▶ Records for the task
# Glycosphingolipid biosynthesis - globo and isoglobo series - Pteropus vampyrus (Indian flying fox)
KEGG pathway pgig00603
Organism: Pteropus vampyrus (Indian flying fox) (Eukaryotes > Animals > Mammals > Chiroptera)
Class: Metabolism > Glycan biosynthesis and metabolism

## Glycosphingolipid biosynthesis, globo-series, LacCer => Gb4Cer (module M00068, complete in this genome)
1) Lactosylceramide => Globotriaosylceramide. UDP-D-galactose + Lactosylceramide <=> UDP + Globotriaosylceramide (R05960, EC 2.4.1.228). Catalysed by lactosylceramide 4-alpha-galactosyltransferase: A4GALT (120602920).
2) Globotriaosylceramide => Globoside. UDP-N-acetyl-D-galactosamine + Globotriaosylceramide <=> UDP + Globoside (R05962, EC 2.4.1.79). Catalysed by galactosylgalactosylglucosylceramide beta-D-acetylgalactosaminyltransferase: B3GALNT1 (120598486).

## Further reactions
- Lactosylceramide => iGb3-Cer. UDP-D-galactose + Lactosylceramide <=> UDP + iGb3-Cer (R11320, EC 2.4.1.87). Catalysed by alpha-1,3-galactosyltransferase 2: A3GALT2 (120582036).
- iGb3-Cer => iGb4-Cer. UDP-N-acetyl-D-galactosamine + iGb3-Cer <=> UDP + iGb4-Cer (R11321, EC 2.4.1.79). Catalysed by galactosylgalactosylglucosylceramide beta-D-acetylgalactosaminyltransferase: B3GALNT1.
- iGb4-Cer => (Gal)2 (GalNAc)2 (Glc)1 (Cer)1. UDP-N-acetyl-D-galactosamine + iGb4-Cer <=> UDP + G02977 (R11322, EC 2.4.1.88). Catalysed by globoside alpha-N-acetylgalactosaminyltransferase: GBGT1 (120602748).
- Globotriaosylceramide => Lactosylceramide. H2O + Globotriaosylceramide <=> D-Galactose + Lactosylceramide (R05961, EC 3.2.1.22). Catalysed by alpha-galactosidase: GLA (120611558).
- Globoside => Globotriaosylceramide. H2O + Globoside <=> N-Acetyl-D-galactosamine + Globotriaosylceramide (R05963, EC 3.2.1.52). Catalysed by hexosaminidase: HEXA (120597867), HEXB (120598586).
- Globoside => Galactosylgloboside. UDP-D-galactose + Globoside <=> UDP + Galactosylgloboside (R05964, EC 2.4.1.-). Catalysed by beta-1,3-galactosyltransferase 5: B3GALT5 (120598731).
- (Gal)4 (GalNAc)1 (Glc)1 (GlcNAc)1 (Cer)1 => (Gal)4 (GalNAc)1 (Glc)1 (GlcNAc)1 (LFuc)1 (Cer)1. GDP-L-fucose + G00103 <=> GDP + G00104 (R05904, EC 2.4.1.152). Catalysed by 4-galactosyl-N-acetylglucosaminide 3-alpha-L-fucosyltransferase: FUT9 (120594861).
- Galactosylgloboside => Monosialylgalactosylgloboside. CMP-N-acetylneuraminate + Galactosylgloboside <=> CMP + Monosialylgalactosylgloboside (R05967, EC 2.4.3.2). Catalysed by beta-galactoside alpha-2,3-sialyltransferase (sialyltransferase 4A): ST3GAL1 (120588731); beta-galactoside alpha-2,3-sialyltransferase (sialyltransferase 4B): ST3GAL2 (120600993).
- Monosialylgalactosylgloboside => V3(NeuAc)2-Gb5Cer. Monosialylgalactosylgloboside + CMP-N-acetylneuraminate <=> V3(NeuAc)2-Gb5Cer + CMP (R13175, EC 2.4.3.8). Catalysed by alpha-N-acetylneuraminate alpha-2,8-sialyltransferase (sialyltransferase 8A): ST8SIA1 (120618362).
- Galactosylgloboside => Globo-H. GDP-L-fucose + Galactosylgloboside <=> GDP + Globo-H (R05968, EC 2.4.1.69). Catalysed by galactoside 2-L-fucosyltransferase 1/2: FUT1 (120606939), FUT2 (120606992).
- Globoside => Forssman antigen. UDP-N-acetyl-D-galactosamine + Globoside <=> UDP + Forssman antigen (R05965, EC 2.4.1.88). Catalysed by globoside alpha-N-acetylgalactosaminyltransferase: GBGT1.
- Globoside => IV4-alpha-Gal-Gb4Cer. UDP-D-galactose + Globoside <=> UDP + IV4-alpha-Gal-Gb4Cer (R11376, EC 2.4.1.228). Catalysed by lactosylceramide 4-alpha-galactosyltransferase: A4GALT.
- IV4-alpha-Gal-Gb4Cer => NORint. UDP-N-acetyl-D-galactosamine + IV4-alpha-Gal-Gb4Cer <=> UDP + NORint (R11379, EC 2.4.1.79). Catalysed by galactosylgalactosylglucosylceramide beta-D-acetylgalactosaminyltransferase: B3GALNT1.
- NORint => NOR2 antigen. UDP-D-galactose + NORint <=> UDP + NOR2 antigen (R11377, EC 2.4.1.228). Catalysed by lactosylceramide 4-alpha-galactosyltransferase: A4GALT.

## Modules complete in this genome
- Glycosphingolipid biosynthesis, globo-series, LacCer => Gb4Cer (M00068)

▶ Exercise aim
Print exactly the lines above, between the one holding "1) Lactosylceramide =>" and the one holding "- Galactosylgloboside => Monosialylgalactosylgloboside.", inclusive, and nothing besides.

▶ Answer space
1) Lactosylceramide => Globotriaosylceramide. UDP-D-galactose + Lactosylceramide <=> UDP + Globotriaosylceramide (R05960, EC 2.4.1.228). Catalysed by lactosylceramide 4-alpha-galactosyltransferase: A4GALT (120602920).
2) Globotriaosylceramide => Globoside. UDP-N-acetyl-D-galactosamine + Globotriaosylceramide <=> UDP + Globoside (R05962, EC 2.4.1.79). Catalysed by galactosylgalactosylglucosylceramide beta-D-acetylgalactosaminyltransferase: B3GALNT1 (120598486).

## Further reactions
- Lactosylceramide => iGb3-Cer. UDP-D-galactose + Lactosylceramide <=> UDP + iGb3-Cer (R11320, EC 2.4.1.87). Catalysed by alpha-1,3-galactosyltransferase 2: A3GALT2 (120582036).
- iGb3-Cer => iGb4-Cer. UDP-N-acetyl-D-galactosamine + iGb3-Cer <=> UDP + iGb4-Cer (R11321, EC 2.4.1.79). Catalysed by galactosylgalactosylglucosylceramide beta-D-acetylgalactosaminyltransferase: B3GALNT1.
- iGb4-Cer => (Gal)2 (GalNAc)2 (Glc)1 (Cer)1. UDP-N-acetyl-D-galactosamine + iGb4-Cer <=> UDP + G02977 (R11322, EC 2.4.1.88). Catalysed by globoside alpha-N-acetylgalactosaminyltransferase: GBGT1 (120602748).
- Globotriaosylceramide => Lactosylceramide. H2O + Globotriaosylceramide <=> D-Galactose + Lactosylceramide (R05961, EC 3.2.1.22). Catalysed by alpha-galactosidase: GLA (120611558).
- Globoside => Globotriaosylceramide. H2O + Globoside <=> N-Acetyl-D-galactosamine + Globotriaosylceramide (R05963, EC 3.2.1.52). Catalysed by hexosaminidase: HEXA (120597867), HEXB (120598586).
- Globoside => Galactosylgloboside. UDP-D-galactose + Globoside <=> UDP + Galactosylgloboside (R05964, EC 2.4.1.-). Catalysed by beta-1,3-galactosyltransferase 5: B3GALT5 (120598731).
- (Gal)4 (GalNAc)1 (Glc)1 (GlcNAc)1 (Cer)1 => (Gal)4 (GalNAc)1 (Glc)1 (GlcNAc)1 (LFuc)1 (Cer)1. GDP-L-fucose + G00103 <=> GDP + G00104 (R05904, EC 2.4.1.152). Catalysed by 4-galactosyl-N-acetylglucosaminide 3-alpha-L-fucosyltransferase: FUT9 (120594861).
- Galactosylgloboside => Monosialylgalactosylgloboside. CMP-N-acetylneuraminate + Galactosylgloboside <=> CMP + Monosialylgalactosylgloboside (R05967, EC 2.4.3.2). Catalysed by beta-galactoside alpha-2,3-sialyltransferase (sialyltransferase 4A): ST3GAL1 (120588731); beta-galactoside alpha-2,3-sialyltransferase (sialyltransferase 4B): ST3GAL2 (120600993).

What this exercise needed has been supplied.